4. Check retroactive Medicaid eligibility. If your appendectomy put you in financial distress, you may qualify for Medicaid coverage. In expansion states, eligibility is based on income alone — and Medicaid can sometimes be applied retroactively.
Antibiotic-Only Treatment: The $500–$2,000 Alternative
Not every case of appendicitis requires surgery. A landmark 2020 study published in the New England Journal of Medicine found that antibiotics alone successfully treated uncomplicated appendicitis in about 70% of patients at 90 days — meaning 7 in 10 patients who chose antibiotics didn’t need surgery within three months.
The cost difference is stark: antibiotic treatment runs $500–$2,000 (ER visit, IV antibiotics, and follow-up) compared to $15,000–$40,000 for surgery. However, roughly 30% of patients treated with antibiotics eventually need surgery anyway — and if you’re among them, you’ll end up paying for both.

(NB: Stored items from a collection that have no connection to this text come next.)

Paper: PMC13657315
Gene lists read by software from the paper's tables and supplementary files (Rummagene). Names were converted to human gene symbols, whatever the organism studied; row order is not kept.

Column: pone.0360439.s001.xlsx-1_norm-Probe_Name
Genes (764): AAAS AASS ACACA ACAD8 ACADM ACBD6 ACBD7 ACLY ACSL5 ACTB ACTL6A ACVR1 ADAM10 ADAM17 ADAM19 ADD1 ADH1C ADH4 ADH5 ADIPOR1 ADO AFP AGMAT AKR1A1 AKT1 AKT2 AKT3 ALDH7A1 ALDH9A1 AMD1 AMOT ANAPC1 ANAPC10 ANAPC7 APBB1IP APEX1 APLNR AQP8 ARAF ARHGAP10 ARHGEF9 ARID5B ASF1A ASMT ATF2 ATF3 ATF4 ATL1 ATM ATP6V1A ATP6V1B2 ATP6V1D ATP6V1F ATP6V1G1 BAMBI BATF BCAR1 BCAT2 BCCIP BCL2 BCL2L1 BCL2L11 BCL6 BECN1 BMAL1 BMP4 BMP5 BMP7 BMPR1A BMPR2 BOC BRD7 BRF2 BUB1 BUB1B BUB3 CAB39 CACNA2D2 CACYBP CADM1 CAMK1 CAP2 CAPZB CASP3 CASP9 CAV1 CBR4 CBX4 CBX6 CCDC88C CCNA2 CCNB1 CCNB2 CCNC CCR7 CCS CD2 CD274 CD34 CD44 CDC16 CDC20 CDC25A CDC6 CDH1 CDH11 CDH2 CDK5 CDK7 CDK8 CDKN1B CDON CDX2 CEBPB CER1 CHD3 CHEK1 CHEK2 CHMP2B CHMP4A CHORDC1 CHUK CKB CLTC CNTFR COL1A1 COL1A2 COL3A1 COL4A2 COL5A1 COL5A2 COL6A3 CORO1B CPEB2 CPT1A CPT2 CREBBP CRK CRKL CRYAB CSF1 CSK CSNK1A1 CSNK1G3 CSNK2A2 CSNK2B CTBP1 CTCF CTNNA1 CTNNB1 CTNND1 CTNND2 CUL1 DAB2 DCN DDIT3 DGKK DIABLO DKK1 DLD DLG3 DLK1 DLL1 DLX5 DMD DNMT1 DNMT3A DNMT3B DNMT3L DPPA3 DPPA4 DPPA5 DUSP6 DUSP7 DVL2 DVL3 DYNC1H1 DYNLL1 DYNLL2 E2F4 E2F5 ECI1 EEF1A1 EFNA1 EGLN1 EGLN2 EHBP1L1 EHMT1 EHMT2 EIF2S1 EIF4E EIF4E2 EIF4G1 ELOVL1 ELOVL5 ELOVL6 ENAH ENO2 ENOPH1 EOMES EP300 EPAS1 EPB41L5 EPCAM ERCC3 ESRRB ETS1 EXT1 F11R FBN2 FBXO5 FBXW11 FER FGA FGB FGF2 FGF4 FGF7 FGFR2 FGG FKBP6 FLII FLNB FLNC FMOD FN1 FNTA FOS FOSB FOSL2 FOXA1 FOXA2 FOXD3 FOXF1 FYN FZD1 FZD4 FZD7 FZD9 FZR1 G6PC3 G6PD GABARAP GABARAPL2 GADD45A GAPDH GAS1 GATA3 GATA4 GATA6 GBX2 GCAT GCDH GCM1 GDF3 GDF6 GFAP GIT1 GJA1 GLI3 GLS GLS2 GLUL GNA12 GNB1 GNB2 GNMT GOT2 GRAMD1B GRB10 GRB2 GSC GSK3A GSTZ1 HAND1 HAND2 HDAC1 HDAC10 HDAC2 HDAC3 HDAC6 HEG1 HEY1 HEYL HLCS HMGA1 HMGB1 HOXA3 HOXB2 HOXB3 HOXB4 HOXC8 HPD HRAS HSD17B12 ID2 ID4 IDO1 IFNAR1 IFNGR1 IFNGR2 IFT140 IGFBP3 IKBKG IL15 IL4R IL6ST ILK INO80 INS IRAK1 ISL1 ITGA2B ITGA5 ITGB1 ITGB3 IVD JAK1 JAK2 JARID2 JUN JUNB JUND JUP KDM1A KIF11 KIF23 KIFC3 KITLG KLF2 KLF4 KLF5 KPNA4 KPNB1 KRAS LAMB1 LAMC1 LAMP1 LAMTOR1 LDB1 LEF1 LEFTY2 LEO1 LEPR LHX1 LIF LIFR LIMD1 LIN28A LIN9 LOX LUM MAD2L2 MAF MAFA MAFF MAGI2 MAP1LC3A MAP1LC3B MAP2 MAP2K1 MAP2K4 MAP3K12 MAP3K7 MAP4K3 MAP4K4 MAPK1 MAPK10 MAPK11 MAPK14 MAPK3 MAPK7 MAPK8 MAPK9 MAPKAP1 MAPKAPK2 MAPKAPK5 MARK3 MAT1A MCEE MCM3 MCM6 MDH1 MDK MECP2 MEF2A MEIS1 MEOX1 MESP1 MFAP5 MGRN1 MIER1 MINK1 MIXL1 MMP1 MMP14 MMP2 MORF4L1 MOV10L1 MSX2 MT3 MTF1 MTMR4 MYC MYH7 MYL2 NANOG NAV1 NCAM1 NCOR1 NDUFAB1 NDUFS2 NEDD8 NES NEUROG1 NEUROG3 NF2 NFATC3 NFATC4 NFE2L1 NFE2L2 NFKB2 NFYA NID2 NIPBL NISCH NKX2-5 NLK NLN NNMT NODAL NOG NPHP1 NR0B1 NR2F2 NR5A2 NRAS NRBF2 NRF1 NRL NSFL1C NTRK2 NUDC NUP133 NUP98 OAT ODAM OGT OMA1 ORC3 OTX2 OXSM PAFAH1B1 PAH PAN2 PARD3 PARK7 PARP1 PAXIP1 PCCA PCCB PCGF6 PCNA PDCD10 PDE7A PDGFRA PDGFRB PDHB PDPK1 PFKFB1 PFN1 PGAM2 PGK1 PGM1 PHF1 PHF14 PHF2 PIAS1 PIAS2 PIK3CA PIK3CB PIK3CD PIK3R1 PIK3R3 PIK3R4 PIM1 PITX2 PKD2 PLCG1 PLCG2 PMP22 POLR1B POLR1C POLR2D POSTN POU5F1 PPARD PPARG PPARGC1A PPIA PPM1A PPP1CA PPP1CB PPP1CC PPP2CA PPP2R1A PPP2R1B PPP2R2A PPP2R2C PPP2R2D PPP2R5B PPP2R5C PPP2R5E PPP3CB PPP3R1 PPP5C PPT1 PPT2 PRAP1 PRDM14 PRDX3 PRKAB1 PRKAG1 PRKAG2 PRKAR1A PRKCA PRKCH PRKCI PRKCQ PSENEN PSMB5 PTEN PTK2 PTPN1 PTPN11 PTPN13 PTPN2 PTPN6 PTPRC PYCR1 PYCR2 RAC1 RAC2 RAD1 RAD9A RAE1 RAF1 RALA RANBP2 RAP1A RAP1B RAPGEF2 RAPGEF3 RAPGEF4 RARB RASA1 RASGRP1 RASGRP2 RASIP1 RB1CC1 RBBP4 RBL2 RBM14 RBM3 RELA REST RGN RGS4 RHEB RHOA RHOB RHOC RIMKLA RIMKLB RNF111 RNF2 RNF4 RNF8 ROCK1 ROCK2 ROR2 RPL13A RPLP0 RPS6KA2 RPS6KA3 RPS6KB1 RRAGC RRAS2 RWDD1 SALL4 SAV1 SCD SCLY SDC2 SDCBP SDSL SEC13 SEH1L SETD2 SF3B1 SFN SFPQ SGCG SHC1 SIRT1 SIRT2 SIX2 SKI SKIC8 SKP1 SKP2 SLC25A11 SLC25A13 SLC25A4 SLC3A2 SLC44A1 SLC7A5 SLIT2 SLIT3 SMAD2 SMAD3 SMAD4 SMAD9 SMARCAD1 SNAI1 SNAI2 SOCS1 SOCS2 SOCS3 SOCS5 SOCS6 SOD2 SON SORBS1 SOS1 SOX17 SOX2 SP1 SPARC SPAST SPOPL SRC SRF SST ST3GAL6 STAG1 STAM STAM2 STAR STAT1 STAT3 STMN4 STRAP STUB1 STX17 SUV39H2 SYK SYNPO2 TAB2 TACC3 TAF5 TANK TBCE TBK1 TBL1X TBP TBX3 TDO2 TEAD1 TEAD2 TEAD3 TERT TET1 TET2 TF TFCP2L1 TFDP2 TFPI TFRC TGFB1 TGFB2 TGFB3 TGFBI TGFBR3 TGIF2 TGM2 TH THY1 TIMP3 TJP1 TLE3 TLN1 TM4SF1 TNFAIP3 TNNT2 TNRC6A TOMM20 TOR1A TP53 TRIM33 TSC22D1 TSG101 TTC14 TTK TUBA1C TUBA3C TUBA4A TUBB TUBB2A TXN2 TYK2 UBAP1 UBE2C UBE2D1 UBE2D3 UBE2M UBQLN1 USP21 USP7 UTF1 VCP VDAC1 VDAC2 VDAC3 VEGFA VEGFC VHL VIM VPS29 VTN VWF WAS WDR19 WDR5 WDR70 WDTC1 WNT10B WNT11 WNT3 WNT3A WNT4 WNT5A WNT6 WWTR1 XPO1 YAP1 YBX1 YJU2B YWHAB YWHAE YWHAG YWHAH YWHAQ YWHAZ YY1 ZBTB16 ZFHX3 ZFP3 ZFP42 ZIC2 ZIC3 ZNF304 ZNF622 ZNF750

Column: pone.0360439.s002.csv--Probe_Name
Genes (767): ABCF1 ACE ACKR2 ACKR3 ACKR4 ACOX1 ACSL1 ACSL3 ACSL4 ACVR1 ADAR ADGRE5 ADGRG3 ADORA2A AGT AHR AIF1 AIM2 AKT1 AKT2 AKT3 ALAS1 ALOX12 ALOX15 ALOX5 ALOX5AP ALPK1 ALPL ANPEP AP1G1 AP1M1 AP1S2 APBB1IP APEX1 APOBEC3G APOL6 APP ARRB2 ATF2 ATF4 ATF6 ATG10 ATG12 ATG13 ATG3 ATG4A ATG7 ATM ATP6AP2 ATP6V0D1 ATP6V1B2 BATF BCL2 BCL2L1 BCL3 BCL6 BCR BDKRB1 BDKRB2 BECN1 BLK BNIP3 BPI BST2 C1QBP C2 C3 C3AR1 C5 C5AR1 CALM1 CAP1 CARD11 CARD16 CASP1 CASP10 CASP3 CASP4 CASP5 CASP8 CBFB CBL CBLB CCL1 CCL11 CCL13 CCL14 CCL15 CCL16 CCL17 CCL18 CCL19 CCL2 CCL20 CCL21 CCL22 CCL23 CCL24 CCL25 CCL26 CCL27 CCL28 CCL5 CCL7 CCL8 CCNC CCR1 CCR10 CCR2 CCR3 CCR4 CCR5 CCR6 CCR7 CCR8 CCR9 CCRL2 CD14 CD163 CD19 CD1E CD2 CD209 CD22 CD244 CD247 CD27 CD274 CD276 CD28 CD36 CD38 CD3D CD3E CD3G CD4 CD40 CD40LG CD44 CD59 CD6 CD68 CD69 CD70 CD79A CD79B CD80 CD81 CD84 CD86 CD8A CD8B CDH1 CDK4 CEACAM3 CEBPB CFLAR CGAS CHUK CPA3 CR1 CREBBP CRK CRP CSF1 CSF1R CSF2 CSF2RA CSF2RB CSF3 CSF3R CTLA4 CTSA CTSG CTSL CTSS CTSW CTSZ CUL1 CX3CL1 CX3CR1 CXCL1 CXCL10 CXCL11 CXCL12 CXCL13 CXCL14 CXCL16 CXCL17 CXCL2 CXCL3 CXCL5 CXCL6 CXCL8 CXCL9 CXCR1 CXCR2 CXCR3 CXCR4 CXCR5 CXCR6 CYP2E1 CYSTM1 DDAH2 DDIT3 DDOST DDX5 DEFA4 DERL1 DHX58 DIABLO DNAJA2 DNAJC10 DTX3L DYSF EBI3 EGLN1 EIF2AK2 EIF2AK3 EIF3F ELANE ENTPD1 EOMES EPHX2 ERN1 ETS1 EVL F5 FAS FASLG FBXO6 FCAR FCGR2A FCGRT FCRL2 FCRL4 FGR FOS FOXO1 FOXP3 FPR1 FPR2 FURIN FYN GAB2 GADD45B GATA3 GBA1 GBP1 GBP2 GBP4 GBP5 GCA GK GLA GLB1 GNLY GNS GPX7 GSK3B GSTM4 GUCY1A1 GUCY1B1 GUSB GZMA GZMB GZMH HAMP HAVCR2 HCK HCST HDC HERC5 HK3 HLA-A HLA-B HLA-C HLA-DMA HLA-DMB HLA-DOB HLA-DPA1 HLA-DPB1 HLA-DQA1 HLA-DQB1 HLA-DRA HLA-E HLX HMGB1 HMOX1 HPGD HPRT1 HSD11B1 HSP90AA1 HSP90AB1 HSP90B1 ICAM3 ICOS ICOSLG IDO1 IFI16 IFI27 IFI35 IFI44 IFI6 IFIH1 IFIT1 IFIT2 IFIT3 IFITM1 IFITM2 IFITM3 IFNA2 IFNA5 IFNA6 IFNA8 IFNAR1 IFNAR2 IFNB1 IFNG IFNGR2 IFNK IFNL1 IFNL4 IFNLR1 IFNW1 IGFBP7 IKBKB IKBKE IKBKG IL10 IL10RA IL10RB IL11 IL11RA IL12A IL12B IL12RB1 IL12RB2 IL13 IL13RA1 IL13RA2 IL15 IL15RA IL16 IL17A IL17B IL17C IL17D IL17F IL17RA IL17RB IL17RC IL17RD IL17RE IL18 IL18BP IL18R1 IL18RAP IL19 IL1A IL1B IL1R1 IL1R2 IL1RAP IL1RAPL1 IL1RAPL2 IL1RN IL2 IL20 IL20RA IL20RB IL21 IL21R IL22 IL22RA1 IL22RA2 IL23A IL23R IL24 IL25 IL26 IL27 IL27RA IL2RA IL2RB IL2RG IL3 IL31 IL31RA IL32 IL33 IL33R IL34 IL36A IL36B IL36G IL36R IL36RN IL37 IL38 IL3RA IL4 IL4R IL5 IL5RA IL6 IL6R IL6ST IL7 IL7R IL9 IL9R IRAK1 IRAK3 IRAK4 IRF1 IRF3 IRF4 IRF7 IRF9 ISG15 ITGAE ITGAL ITGAM ITGAX ITGB2 ITGB7 ITK ITLN1 ITPR3 JAK1 JAK2 JAK3 JAML JUN JUNB KDM6B KIR2DL1 KIR2DL3 KLRB1 KLRC1 KLRD1 KLRK1 KPNB1 KRAS LAG3 LAMP1 LAMP2 LAMP3 LANCL1 LAT LAT2 LCK LCN2 LCP1 LCP2 LDHB LEF1 LGALS3 LIF LILRA3 LILRA5 LILRA6 LILRB2 LIMK2 LITAF LRG1 LRRK2 LTA4H LTB LTBR LTC4S LTF LYN MAF MAFB MAP1LC3A MAP2K2 MAP2K3 MAP2K4 MAP2K7 MAP3K1 MAP3K3 MAP3K5 MAP3K7 MAP3K8 MAPK1 MAPK13 MAPK14 MAPK8 MAPK9 MAPKAPK2 MARCKS MARCO MAVS MCL1 MDFIC MEFV MGAM MIF MKNK1 MLKL MME MRC1 MRPS7 MS4A1 MS4A2 MS4A4A MS4A7 MSRA MT2A MTOR MVP MX1 MYC MYD88 NAE1 NAMPT NCF1 NCF2 NCF4 NCR1 NCR3 NDUFS8 NEO1 NEU1 NFAT5 NFATC1 NFATC2 NFATC3 NFATC4 NFE2L2 NFKB1 NFKB2 NGLY1 NKG7 NLRC4 NLRC5 NLRP1 NLRP3 NMT1 NOD2 NOS2 NOTCH1 NOX1 NPC2 NRAS NRDE2 NT5E NTNG2 OAS1 OAS2 OAS3 OASL OAZ1 OS9 OSM P2RX7 PAK1 PANX1 PARP1 PARP9 PDCD1 PDCD1LG2 PDHB PECAM1 PELI1 PELI2 PFKFB3 PGK1 PIK3C3 PIK3CA PIK3CB PIK3CD PIK3CG PIK3R3 PIK3R4 PIK3R5 PIK3R6 PLAT PLAU PLAUR PLCG1 PLCG2 PLEK PLEKHA1 PLG PLIN4 PNOC PPIA PRCP PRDM1 PRF1 PRKCA PRKCD PRKCQ PRKCSH PSAP PSEN1 PSMB10 PSMB8 PSMB9 PSTPIP1 PTGER2 PTGER4 PTGS2 PTK2B PTPN4 PTPN6 PTPRC PXN PYCARD RAB31 RAB5C RAB7A RAC2 RACK1 RAF1 RASGRP1 RASGRP4 RB1CC1 RBCK1 RBPJ REL RELA RELB RGMA RHOG RIGI RIPK1 RIPK2 RIPK3 RNASEL RNF114 RNF135 RNF31 RPS6KA1 RPS6KA3 RPS6KB1 RSAD2 RUNX3 S100A12 SAMHD1 SCARB2 SDHA SELE SELENOS SELL SEM1 SERPINA1 SH2D1A SIGIRR SIGLEC5 SIRPA SLC11A1 SLC2A3 SMAD3 SMAD4 SMAD5 SOCS1 SOCS3 SOD1 SOD2 SORT1 SP1 SP100 SPI1 SPIB SSR1 STAT1 STAT2 STAT3 STAT4 STAT5A STAT5B STAT6 STING1 STK11IP STRAP STT3B SUGT1 SYK TAB1 TAB2 TANK TAP1 TAP2 TBK1 TBP TBX21 TBXAS1 TCF7 TCIRG1 TCL1A TCN2 TGFB1 TGFB2 TGFB3 TGFBR2 THBS1 THOP1 TIFA TIGIT TIMP2 TLN1 TLR1 TLR2 TLR3 TLR4 TLR5 TLR6 TLR7 TLR8 TLR9 TMEM140 TMPRSS2 TNF TNFRSF10B TNFRSF17 TNFRSF18 TNFRSF1A TNFRSF25 TNFRSF4 TNFRSF9 TNFSF10 TNFSF13B TNFSF18 TNFSF4 TNFSF9 TOLLIP TPP1 TRAF2 TRAF3 TRAF6 TRAM1 TRAT1 TRIM21 TRIM22 TRIM25 TRIM33 TRIM5 TRIM56 TRIM6 TXK TXN TXNIP TYK2 TYROBP UBA52 UBE2L6 UBE2N ULK1 ULK2 VAMP3 VCAM1 VEGFA VRK3 VSIR VWF WAS WIPI1 XAF1 XBP1 XCR1 YWHAQ ZAP70 ZBP1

Antibiotic treatment isn’t appropriate for ruptured appendicitis, cases with an appendicolith (calcified deposit), or patients who prefer surgery for certainty. Ask your surgeon whether you’re a candidate if your imaging shows uncomplicated disease.
For related GI emergencies, our guides on small bowel obstruction and GI bleeding cover costs for other abdominal conditions you might encounter in the ER.
Questions Patients Ask About Appendectomy Cost
Is an appendectomy always done as emergency surgery? Usually, yes. Appendicitis progresses quickly, and most surgeons operate within 12–24 hours of diagnosis. Some cases of recurrent or “grumbling” appendicitis are managed electively, which can lower costs slightly since scheduled surgery allows more prep time for insurance authorization.
Why is my bill so much higher than the ranges here? Urban academic medical centers and specialty hospitals charge more than community hospitals. Geography matters too — costs in California, New York, and Massachusetts run higher than the national average. HCUP (the Healthcare Cost and Utilization Project) data from the Agency for Healthcare Research and Quality shows significant variation even within the same metro area.
Can I get a cost estimate upfront? Yes. Under federal price transparency rules effective 2021 (updated 2024), hospitals must publish a machine-readable price file including negotiated rates for common procedures. Ask for an estimate before elective follow-up procedures — emergency surgery itself can’t be pre-authorized, but post-op imaging, pathology, and outpatient visits can.
What if I get a bill from an out-of-network surgeon? Dispute it under the No Surprises Act. Emergency surgery is explicitly covered, and you should only owe your in-network cost-sharing amount. File a complaint with your insurer or your state insurance commissioner if the provider refuses.